Tras esta didáctica charla, Sesé San Martin, chef y directora de la Escuela de Cocina Telva  (su blog, Mis cinco tenedores, no tiene desperdicio) se nos metió a todos en el bolsillo con su master class en la que cocinamos cuatro recetas, aparentemente fáciles y descaradamente ricas: quiche de cebolla caramelizada y queso azul, ensalada de espinacas, caracolas de ave con jamón y tarta mousse de chocolate.

Para mí, lo mejor de este evento fue su final: los niños se incorporaron a la cocina de Sesé para echarla una mano: unos separaban las yemas de las claras; otros amasaban la masa de la quiche y algunos, como Martina, simplemente observaban mientras picoteaban de los platos que ya estaban acabados. La cocina era una fiesta y eso es precisamente lo que Sesé (periodista, Gran Diploma Cordón Bleu de Paris y ¡6 hijos!) pretendía: que todos participásemos. Está demostrado que si tus hijos te ayudan a cocinar, poco a poco se les irá inoculando el “virus cocinilla”, lo que me gusta pensar que, en un futuro próximo, se traducirá en que cocinarán con gusto y, por tanto, comerán mejor.

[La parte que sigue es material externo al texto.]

Boundary reactions, extracellular space, both ways: glucuronide-thiomethyl-acetaminophen conjugate; proton; Hydrogen; Water; Hexadecanoate (n-C16:0); hexanesulfonate; Hg2+; L-histidine; Hesperetin; Hesperetin 3,7-Diglucuronide; Hesperetin 3-O-Glucuronide (Aglycone Of Hesperidin); Hesperetin 3-O-Sulfate; Hesperetin 3-O-Glucuronide 7-Sulfate; Hesperetin 7-O-Glucuronide (Aglycone Of Hesperidin); Hesperetin 7-O-Sulfate; Hesperetin 7-O-Glucuronide 3-Sulfate; Hypoxanthine; ibuprofen-S; ibuprofen acyl glucuronide; L-Idonate; L-isoleucine; Indomethacin; Indomethacin Glucuronide; indole-3-acetate; Indole; Inosine; Indinavir; Indanyl Glucuronide M1; Isethionic acid; Isoniazid; Isosorbide 5-Mononitrate; Isosorbide 5-Mononitrate 2-Beta-D-Glucuronide; potassium; Ketoprofen (2-(3-Benzoylphenyl)Propionic Acid); Ketoprofen Glucuronide; D-lactate; L-lactate; Lactulose; Lactose; L-leucine; Losartan-E3174/ losartan-M6; Losartan; Losartan-N1-glucuronide; Losartan-M4 (glucuronide derivative); Losartan-N2-glucuronide / Losartan-M7; L-lysine; L-malate; Maltose; Maltohexaose; maltotriose; D-Mannose; D-Mannose 6-phosphate; mannotriose (beta-1,4); Midazolam; Midazolam Glucuronide; Midazolam-Glucuronide; methanol; D-Methionine; L-methionine; L-methionyl-L-alanine; L-methionine-R-sulfoxide; L-Methionine Sulfoxide; magnesium; Misonidazole; Misonidazole Glucuronide; Mn2+; D-Mannitol; 3-(n-Morpholino)Propanesulfonic Acid; Menaquinone 7; Menaquinone 8; Morphine; Morphine 3-Glucuronide; Morphine 6-Glucuronide; methanesulfonate; Metronidazole; Metronidazole Beta-D-Glucuronide; Sodium; Nicotinate; Nicotinamide; Ammonium; NMN; Nitrite; Nitrate; Nisoldipine (M5); Nisoldipine (M5) Glucuronide; Norverapamil; Norverapamil Glucuronide; O2; octadecanoate (n-C18:0); O-Desmethylepigalantamine; O-Desmethylepigalantamine Glucuronide; O-Desmethylgalantamine; O-Desmethylgalantamine Glucuronide; Etravarine Monohydroxylated (M1, M2, M3); Etravarine Monohydroxylated Glucuronide (M7); P-Hydroxyphenobarbital; Phenobarbital O-Glucuronide; Ornithine; phenylacetate; Lead; p-Cresol; L-phenylalanine; Protoheme; p-hydroxyphenylpropionic acid; 3-(3-Hydroxyphenyl)Propionate Glucuronide; Phenacetin Glucuronide; hydrogenphosphate; Pimelate; (R)-Pantothenate; Propionate; Diphosphate; Phenylpropanoate; L-proline; Probenecid; Probenecid Acyl Beta-D-Glucuronide; Prontosil; Prontosil Glucuronide; Propranolol; Propranolol Glucuronide; Paroxetine Mi; Paroxetine Mii; Paroxetine Mii Glucuronide; Paroxetine Mi Glucuronide; Putrescine; pitavastatin; pitavastatin-glucuronide; pravastatin; pravastatin glucuronide; Pyridoxamine; Pyridoxal; Pyridoxine; Ubiquinone-8; R406; Lactam N-Glucuronide Of R406; R529; Glucuronide R529; R788 (Fostamatinib); Regorafenib; regorafenib-N-ß-glucuronide; Repaglinide; Repaglinide Acyl-Beta-D-Glucuronide; D-ribose; Riboflavin; L-Rhamnose; SKF 104557 (N-Despropyl Ropinirole); SKF 104557 Carbamyl Glucuronide; SKF 96990; SKF 96990 Glucuronide; Hydroxy Ropinirole; SKF 89124 Glucuronide.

Desde este verano, intento hacer partícipe a Martina de la preparación de las comidas y es cierto que he notado que ahora se atreve a comer cosas que antes rechazaba sin darles una oportunidad; creo que por el simple hecho de que ella las ha cocinado. Así que seguiremos en esta línea, aunque la cocina (y parte del salón y mi despacho) acaben que da pena verlos.

Y vosotras, ¿cocináis con vuestros hijos?

    • ksandra
      01/10/14

      Coca-cola y buenos hábitos alimenticios en la misma frase… mmm.

        • Laura
          09/10/14

          Sí, sé que suena a contradicción total, pero no todo es cómo parece ¿o sí?

    • ¡Me encantan estos eventos de Coca cola! Mi bichilla aún es pequeña para las tareas de cocina pero estoy esperando a que crezca, a ver si así desarrollamos las dos una nueva afición de forma conjunta, porque la verdad es que para el arte culinario no soy nada diestra.

        • Laura
          09/10/14

          Yo tampoco soy un crack de la cocina (¡ya me gustaría!), pero reconozco que implicar a Martina en la cocina ha sido todo un acierto.

    • Como os lo pasáis!!

        • Laura
          09/10/14

          ¡¡Sí!! Tengo que aprovechar que a partir de principios de diciembre se me acaba el chollo…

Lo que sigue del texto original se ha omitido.